WHAT TO PRODUCE:
Each line in the records below, from the one that contains "MBD1, KLF7, HDHD3" to the one that contains "- SIT1 (signaling", should be reproduced exactly, the first and last included.

[Records from a dataset]
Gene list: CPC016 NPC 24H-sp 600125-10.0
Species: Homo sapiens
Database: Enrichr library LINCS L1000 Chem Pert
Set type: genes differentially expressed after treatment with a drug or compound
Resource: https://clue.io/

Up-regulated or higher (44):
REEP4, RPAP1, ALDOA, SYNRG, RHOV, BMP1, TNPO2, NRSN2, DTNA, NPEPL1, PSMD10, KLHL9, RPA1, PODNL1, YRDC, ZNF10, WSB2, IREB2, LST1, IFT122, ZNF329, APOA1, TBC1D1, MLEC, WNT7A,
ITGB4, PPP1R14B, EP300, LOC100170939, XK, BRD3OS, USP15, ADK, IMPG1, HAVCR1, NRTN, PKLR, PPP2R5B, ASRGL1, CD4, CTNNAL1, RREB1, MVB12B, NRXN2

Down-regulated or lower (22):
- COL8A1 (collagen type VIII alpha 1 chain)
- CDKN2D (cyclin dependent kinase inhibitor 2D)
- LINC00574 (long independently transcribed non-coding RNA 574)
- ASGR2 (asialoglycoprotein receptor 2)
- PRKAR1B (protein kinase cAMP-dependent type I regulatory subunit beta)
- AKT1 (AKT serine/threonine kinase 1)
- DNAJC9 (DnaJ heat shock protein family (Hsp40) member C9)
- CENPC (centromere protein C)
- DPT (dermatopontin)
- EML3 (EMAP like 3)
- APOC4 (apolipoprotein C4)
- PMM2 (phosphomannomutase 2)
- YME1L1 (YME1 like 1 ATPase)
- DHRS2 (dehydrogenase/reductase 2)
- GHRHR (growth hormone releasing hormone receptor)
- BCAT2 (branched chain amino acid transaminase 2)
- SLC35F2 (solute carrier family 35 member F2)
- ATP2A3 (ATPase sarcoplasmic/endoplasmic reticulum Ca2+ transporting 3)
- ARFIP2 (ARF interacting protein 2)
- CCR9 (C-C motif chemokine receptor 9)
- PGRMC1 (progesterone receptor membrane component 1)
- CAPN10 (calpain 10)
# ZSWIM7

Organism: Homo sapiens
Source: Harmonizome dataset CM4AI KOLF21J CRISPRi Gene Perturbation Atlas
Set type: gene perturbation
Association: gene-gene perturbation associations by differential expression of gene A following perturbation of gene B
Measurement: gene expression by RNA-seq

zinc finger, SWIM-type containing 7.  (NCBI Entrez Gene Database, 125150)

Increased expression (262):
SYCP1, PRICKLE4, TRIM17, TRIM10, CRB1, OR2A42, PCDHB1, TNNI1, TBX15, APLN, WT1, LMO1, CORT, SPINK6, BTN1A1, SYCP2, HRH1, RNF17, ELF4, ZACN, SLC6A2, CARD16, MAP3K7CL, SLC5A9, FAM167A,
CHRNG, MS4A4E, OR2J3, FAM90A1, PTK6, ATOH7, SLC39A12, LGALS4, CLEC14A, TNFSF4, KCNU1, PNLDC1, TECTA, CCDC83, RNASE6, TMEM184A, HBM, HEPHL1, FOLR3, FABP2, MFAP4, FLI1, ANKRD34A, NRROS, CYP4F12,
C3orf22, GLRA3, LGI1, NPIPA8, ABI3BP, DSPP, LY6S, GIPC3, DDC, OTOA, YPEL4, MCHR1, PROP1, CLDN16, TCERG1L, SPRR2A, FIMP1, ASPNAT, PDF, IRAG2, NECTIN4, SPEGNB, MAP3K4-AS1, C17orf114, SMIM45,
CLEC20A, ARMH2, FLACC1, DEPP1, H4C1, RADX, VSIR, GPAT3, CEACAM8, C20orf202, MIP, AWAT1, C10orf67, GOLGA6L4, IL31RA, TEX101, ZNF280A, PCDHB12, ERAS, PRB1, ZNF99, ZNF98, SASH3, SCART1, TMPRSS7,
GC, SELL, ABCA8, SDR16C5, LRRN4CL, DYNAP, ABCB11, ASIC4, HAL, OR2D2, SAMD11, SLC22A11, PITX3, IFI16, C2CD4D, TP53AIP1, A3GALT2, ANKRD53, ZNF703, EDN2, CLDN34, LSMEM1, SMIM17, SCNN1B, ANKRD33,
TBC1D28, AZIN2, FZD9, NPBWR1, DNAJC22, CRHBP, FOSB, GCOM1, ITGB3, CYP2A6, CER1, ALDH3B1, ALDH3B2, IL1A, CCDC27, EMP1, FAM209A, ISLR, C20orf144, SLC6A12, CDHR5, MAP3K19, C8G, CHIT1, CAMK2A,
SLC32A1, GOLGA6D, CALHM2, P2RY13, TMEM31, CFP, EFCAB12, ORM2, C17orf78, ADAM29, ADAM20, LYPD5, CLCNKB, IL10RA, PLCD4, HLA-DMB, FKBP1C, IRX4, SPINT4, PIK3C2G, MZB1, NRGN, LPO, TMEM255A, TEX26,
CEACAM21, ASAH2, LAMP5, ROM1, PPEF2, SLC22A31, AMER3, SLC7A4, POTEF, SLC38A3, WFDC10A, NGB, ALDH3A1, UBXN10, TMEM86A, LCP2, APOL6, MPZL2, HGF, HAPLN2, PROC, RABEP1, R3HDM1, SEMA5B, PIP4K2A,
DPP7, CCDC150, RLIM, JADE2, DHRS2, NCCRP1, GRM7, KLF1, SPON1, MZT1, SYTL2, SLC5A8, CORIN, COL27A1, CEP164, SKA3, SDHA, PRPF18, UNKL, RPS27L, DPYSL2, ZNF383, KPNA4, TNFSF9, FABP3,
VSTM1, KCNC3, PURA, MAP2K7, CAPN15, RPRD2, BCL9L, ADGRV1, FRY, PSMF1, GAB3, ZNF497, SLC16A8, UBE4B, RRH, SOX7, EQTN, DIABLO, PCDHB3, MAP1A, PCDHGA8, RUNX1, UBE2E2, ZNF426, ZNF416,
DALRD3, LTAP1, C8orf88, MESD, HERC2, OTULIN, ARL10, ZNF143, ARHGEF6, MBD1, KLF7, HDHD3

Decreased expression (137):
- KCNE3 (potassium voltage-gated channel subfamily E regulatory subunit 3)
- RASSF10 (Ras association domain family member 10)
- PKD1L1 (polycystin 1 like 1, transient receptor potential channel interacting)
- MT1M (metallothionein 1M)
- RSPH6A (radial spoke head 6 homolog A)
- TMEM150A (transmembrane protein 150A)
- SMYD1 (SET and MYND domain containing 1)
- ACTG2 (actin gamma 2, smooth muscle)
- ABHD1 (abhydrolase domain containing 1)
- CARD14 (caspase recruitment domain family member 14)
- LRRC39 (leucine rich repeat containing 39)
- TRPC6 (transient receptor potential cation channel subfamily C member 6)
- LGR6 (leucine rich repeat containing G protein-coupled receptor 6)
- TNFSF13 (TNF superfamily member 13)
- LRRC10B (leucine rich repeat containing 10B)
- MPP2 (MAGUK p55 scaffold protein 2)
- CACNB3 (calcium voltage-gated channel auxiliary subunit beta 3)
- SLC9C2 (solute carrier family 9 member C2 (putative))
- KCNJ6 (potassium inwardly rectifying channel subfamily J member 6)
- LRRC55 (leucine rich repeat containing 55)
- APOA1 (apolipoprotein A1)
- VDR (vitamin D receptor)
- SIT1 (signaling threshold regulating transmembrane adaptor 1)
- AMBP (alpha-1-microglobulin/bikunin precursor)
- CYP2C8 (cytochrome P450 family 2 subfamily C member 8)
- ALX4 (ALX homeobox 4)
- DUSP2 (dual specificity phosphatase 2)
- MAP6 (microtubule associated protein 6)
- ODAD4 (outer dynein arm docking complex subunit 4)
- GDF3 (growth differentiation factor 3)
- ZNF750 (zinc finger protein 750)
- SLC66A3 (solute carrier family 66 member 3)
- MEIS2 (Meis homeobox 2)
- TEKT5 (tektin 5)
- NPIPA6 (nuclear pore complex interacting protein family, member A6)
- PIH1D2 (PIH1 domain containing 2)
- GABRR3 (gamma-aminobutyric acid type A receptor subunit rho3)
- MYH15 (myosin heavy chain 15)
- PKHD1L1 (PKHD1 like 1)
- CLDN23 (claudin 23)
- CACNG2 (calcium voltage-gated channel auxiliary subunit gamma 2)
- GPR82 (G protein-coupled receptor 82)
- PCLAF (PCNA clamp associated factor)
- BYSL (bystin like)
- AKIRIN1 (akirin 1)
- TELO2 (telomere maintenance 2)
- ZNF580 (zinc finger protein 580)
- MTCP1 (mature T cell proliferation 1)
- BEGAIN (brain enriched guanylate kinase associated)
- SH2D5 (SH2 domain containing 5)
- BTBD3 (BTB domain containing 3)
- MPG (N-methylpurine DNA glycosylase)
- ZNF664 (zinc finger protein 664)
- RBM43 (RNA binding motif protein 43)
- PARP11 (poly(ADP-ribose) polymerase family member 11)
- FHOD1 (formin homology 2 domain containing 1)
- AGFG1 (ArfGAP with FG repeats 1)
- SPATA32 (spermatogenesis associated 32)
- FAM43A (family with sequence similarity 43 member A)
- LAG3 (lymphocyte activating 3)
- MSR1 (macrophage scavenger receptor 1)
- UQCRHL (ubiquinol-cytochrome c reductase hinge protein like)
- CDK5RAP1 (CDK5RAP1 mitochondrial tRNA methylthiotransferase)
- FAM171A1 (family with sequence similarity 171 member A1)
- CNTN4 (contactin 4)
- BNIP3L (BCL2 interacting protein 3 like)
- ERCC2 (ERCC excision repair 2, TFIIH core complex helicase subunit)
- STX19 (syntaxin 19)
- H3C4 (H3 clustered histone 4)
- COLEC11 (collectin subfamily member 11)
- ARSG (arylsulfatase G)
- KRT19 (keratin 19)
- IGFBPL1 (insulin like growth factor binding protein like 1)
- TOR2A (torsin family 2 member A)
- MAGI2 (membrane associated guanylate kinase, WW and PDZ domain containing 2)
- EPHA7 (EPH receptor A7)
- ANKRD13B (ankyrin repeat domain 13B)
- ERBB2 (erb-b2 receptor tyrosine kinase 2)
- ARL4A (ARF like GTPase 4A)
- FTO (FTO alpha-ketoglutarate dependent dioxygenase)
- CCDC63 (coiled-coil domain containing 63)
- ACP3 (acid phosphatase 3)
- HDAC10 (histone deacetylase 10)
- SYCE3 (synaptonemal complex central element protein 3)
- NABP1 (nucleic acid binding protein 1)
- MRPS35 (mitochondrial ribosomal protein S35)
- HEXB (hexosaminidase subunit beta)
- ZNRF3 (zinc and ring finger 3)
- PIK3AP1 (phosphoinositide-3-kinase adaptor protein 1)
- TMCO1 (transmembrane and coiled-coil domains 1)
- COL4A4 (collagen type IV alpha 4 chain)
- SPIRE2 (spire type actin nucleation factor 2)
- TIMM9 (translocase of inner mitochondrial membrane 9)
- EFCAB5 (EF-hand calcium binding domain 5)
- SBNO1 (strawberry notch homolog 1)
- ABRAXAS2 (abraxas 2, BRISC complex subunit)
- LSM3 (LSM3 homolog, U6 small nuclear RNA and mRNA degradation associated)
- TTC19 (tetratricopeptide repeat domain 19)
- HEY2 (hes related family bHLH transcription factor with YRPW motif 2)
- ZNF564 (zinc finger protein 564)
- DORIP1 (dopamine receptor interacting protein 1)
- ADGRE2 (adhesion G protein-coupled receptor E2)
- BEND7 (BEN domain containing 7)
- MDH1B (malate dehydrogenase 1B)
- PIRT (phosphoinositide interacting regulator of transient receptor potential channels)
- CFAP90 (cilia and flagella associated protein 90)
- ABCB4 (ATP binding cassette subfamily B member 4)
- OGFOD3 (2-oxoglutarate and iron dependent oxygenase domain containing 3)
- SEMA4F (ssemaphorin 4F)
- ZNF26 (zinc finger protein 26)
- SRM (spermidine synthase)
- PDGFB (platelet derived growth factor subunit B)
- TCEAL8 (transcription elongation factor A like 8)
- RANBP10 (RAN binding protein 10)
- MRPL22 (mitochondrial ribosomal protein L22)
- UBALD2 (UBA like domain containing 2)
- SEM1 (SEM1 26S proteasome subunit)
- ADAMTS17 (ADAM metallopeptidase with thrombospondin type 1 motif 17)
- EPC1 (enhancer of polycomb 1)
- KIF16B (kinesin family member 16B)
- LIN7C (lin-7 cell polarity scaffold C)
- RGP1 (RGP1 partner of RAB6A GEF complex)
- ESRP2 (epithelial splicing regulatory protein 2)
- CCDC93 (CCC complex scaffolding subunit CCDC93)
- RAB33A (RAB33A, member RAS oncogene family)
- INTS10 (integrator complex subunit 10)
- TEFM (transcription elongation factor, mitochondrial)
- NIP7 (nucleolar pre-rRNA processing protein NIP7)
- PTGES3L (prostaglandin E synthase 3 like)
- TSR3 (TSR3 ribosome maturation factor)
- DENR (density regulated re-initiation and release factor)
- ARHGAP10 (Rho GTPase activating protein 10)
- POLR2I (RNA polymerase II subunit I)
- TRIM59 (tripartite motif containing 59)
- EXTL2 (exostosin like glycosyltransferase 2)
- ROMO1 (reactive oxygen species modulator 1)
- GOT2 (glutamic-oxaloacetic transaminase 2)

ANSWER AREA:
DALRD3, LTAP1, C8orf88, MESD, HERC2, OTULIN, ARL10, ZNF143, ARHGEF6, MBD1, KLF7, HDHD3

Decreased expression (137):
- KCNE3 (potassium voltage-gated channel subfamily E regulatory subunit 3)
- RASSF10 (Ras association domain family member 10)
- PKD1L1 (polycystin 1 like 1, transient receptor potential channel interacting)
- MT1M (metallothionein 1M)
- RSPH6A (radial spoke head 6 homolog A)
- TMEM150A (transmembrane protein 150A)
- SMYD1 (SET and MYND domain containing 1)
- ACTG2 (actin gamma 2, smooth muscle)
- ABHD1 (abhydrolase domain containing 1)
- CARD14 (caspase recruitment domain family member 14)
- LRRC39 (leucine rich repeat containing 39)
- TRPC6 (transient receptor potential cation channel subfamily C member 6)
- LGR6 (leucine rich repeat containing G protein-coupled receptor 6)
- TNFSF13 (TNF superfamily member 13)
- LRRC10B (leucine rich repeat containing 10B)
- MPP2 (MAGUK p55 scaffold protein 2)
- CACNB3 (calcium voltage-gated channel auxiliary subunit beta 3)
- SLC9C2 (solute carrier family 9 member C2 (putative))
- KCNJ6 (potassium inwardly rectifying channel subfamily J member 6)
- LRRC55 (leucine rich repeat containing 55)
- APOA1 (apolipoprotein A1)
- VDR (vitamin D receptor)
- SIT1 (signaling threshold regulating transmembrane adaptor 1)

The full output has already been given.